=== Task ===
Whenever a line in the data holds the string "nxml", copy that line.

:: Listed records ::

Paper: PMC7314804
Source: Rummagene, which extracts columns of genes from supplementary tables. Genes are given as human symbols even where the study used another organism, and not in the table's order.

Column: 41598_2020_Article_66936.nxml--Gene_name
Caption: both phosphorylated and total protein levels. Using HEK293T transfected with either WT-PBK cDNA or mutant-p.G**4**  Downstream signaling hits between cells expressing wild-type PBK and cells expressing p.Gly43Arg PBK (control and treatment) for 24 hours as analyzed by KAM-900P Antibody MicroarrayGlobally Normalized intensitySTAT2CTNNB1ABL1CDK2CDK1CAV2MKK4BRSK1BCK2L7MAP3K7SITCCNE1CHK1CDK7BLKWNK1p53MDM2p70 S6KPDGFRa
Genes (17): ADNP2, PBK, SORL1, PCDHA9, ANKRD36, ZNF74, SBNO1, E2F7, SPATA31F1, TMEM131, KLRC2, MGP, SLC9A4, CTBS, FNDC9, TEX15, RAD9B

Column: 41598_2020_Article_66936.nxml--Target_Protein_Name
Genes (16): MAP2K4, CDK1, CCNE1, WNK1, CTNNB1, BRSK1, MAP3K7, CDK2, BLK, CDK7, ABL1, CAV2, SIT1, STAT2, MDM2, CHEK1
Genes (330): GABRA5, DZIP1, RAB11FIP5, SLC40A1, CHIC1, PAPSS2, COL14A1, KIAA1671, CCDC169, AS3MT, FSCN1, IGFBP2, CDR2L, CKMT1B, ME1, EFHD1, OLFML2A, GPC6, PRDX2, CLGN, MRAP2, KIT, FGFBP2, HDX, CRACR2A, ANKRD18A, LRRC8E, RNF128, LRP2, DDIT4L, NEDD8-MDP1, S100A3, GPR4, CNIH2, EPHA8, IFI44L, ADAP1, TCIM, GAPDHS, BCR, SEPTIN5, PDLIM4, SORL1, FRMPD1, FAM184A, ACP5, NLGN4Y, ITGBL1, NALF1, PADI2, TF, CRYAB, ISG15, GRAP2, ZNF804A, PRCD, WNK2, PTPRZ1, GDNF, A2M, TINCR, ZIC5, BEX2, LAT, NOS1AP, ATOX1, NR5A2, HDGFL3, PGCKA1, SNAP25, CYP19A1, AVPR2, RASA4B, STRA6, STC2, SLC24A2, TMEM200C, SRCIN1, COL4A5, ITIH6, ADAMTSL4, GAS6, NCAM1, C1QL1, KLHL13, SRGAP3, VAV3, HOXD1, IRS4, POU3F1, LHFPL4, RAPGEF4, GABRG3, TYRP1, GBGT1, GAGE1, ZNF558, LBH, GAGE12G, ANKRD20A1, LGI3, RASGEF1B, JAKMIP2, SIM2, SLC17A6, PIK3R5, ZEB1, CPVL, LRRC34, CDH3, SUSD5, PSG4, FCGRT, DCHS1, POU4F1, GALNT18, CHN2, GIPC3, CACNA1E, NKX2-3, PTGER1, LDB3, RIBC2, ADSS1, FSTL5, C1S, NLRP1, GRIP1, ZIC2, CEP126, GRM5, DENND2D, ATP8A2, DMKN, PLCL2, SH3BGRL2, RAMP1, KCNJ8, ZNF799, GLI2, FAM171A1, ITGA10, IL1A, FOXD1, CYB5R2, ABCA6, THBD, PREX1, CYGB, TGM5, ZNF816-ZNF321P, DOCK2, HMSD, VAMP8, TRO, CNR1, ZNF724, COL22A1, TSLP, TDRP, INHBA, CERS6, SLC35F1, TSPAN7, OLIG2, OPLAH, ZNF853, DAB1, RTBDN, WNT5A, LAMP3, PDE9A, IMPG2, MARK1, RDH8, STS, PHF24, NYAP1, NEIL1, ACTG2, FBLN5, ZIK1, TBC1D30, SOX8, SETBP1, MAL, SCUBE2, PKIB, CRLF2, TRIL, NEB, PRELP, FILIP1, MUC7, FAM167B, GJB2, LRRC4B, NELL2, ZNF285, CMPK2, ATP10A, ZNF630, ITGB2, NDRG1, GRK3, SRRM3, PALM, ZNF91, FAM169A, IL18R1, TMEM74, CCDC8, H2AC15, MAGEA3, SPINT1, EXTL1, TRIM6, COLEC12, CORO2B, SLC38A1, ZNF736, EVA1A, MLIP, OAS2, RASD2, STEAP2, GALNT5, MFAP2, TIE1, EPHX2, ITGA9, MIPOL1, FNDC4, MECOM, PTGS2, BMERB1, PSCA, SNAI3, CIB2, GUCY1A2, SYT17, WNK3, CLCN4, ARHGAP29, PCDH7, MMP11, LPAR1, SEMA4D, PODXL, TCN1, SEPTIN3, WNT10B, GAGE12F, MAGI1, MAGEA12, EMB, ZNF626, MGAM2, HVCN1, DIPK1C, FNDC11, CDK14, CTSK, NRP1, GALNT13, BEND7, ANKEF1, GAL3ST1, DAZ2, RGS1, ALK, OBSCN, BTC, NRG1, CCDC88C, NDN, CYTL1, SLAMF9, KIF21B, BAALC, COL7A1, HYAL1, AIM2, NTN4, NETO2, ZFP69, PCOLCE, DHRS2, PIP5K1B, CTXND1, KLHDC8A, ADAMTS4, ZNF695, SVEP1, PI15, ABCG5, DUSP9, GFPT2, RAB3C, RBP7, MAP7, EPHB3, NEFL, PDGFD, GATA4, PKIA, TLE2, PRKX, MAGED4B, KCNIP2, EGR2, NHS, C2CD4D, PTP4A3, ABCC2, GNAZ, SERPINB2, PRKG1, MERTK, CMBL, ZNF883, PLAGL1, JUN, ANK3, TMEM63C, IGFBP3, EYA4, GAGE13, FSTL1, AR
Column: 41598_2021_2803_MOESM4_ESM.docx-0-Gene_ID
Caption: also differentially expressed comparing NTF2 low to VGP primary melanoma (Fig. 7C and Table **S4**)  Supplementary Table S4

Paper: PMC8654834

:::

=== Expected output ===
Column: 41598_2020_Article_66936.nxml--Gene_name
Column: 41598_2020_Article_66936.nxml--Target_Protein_Name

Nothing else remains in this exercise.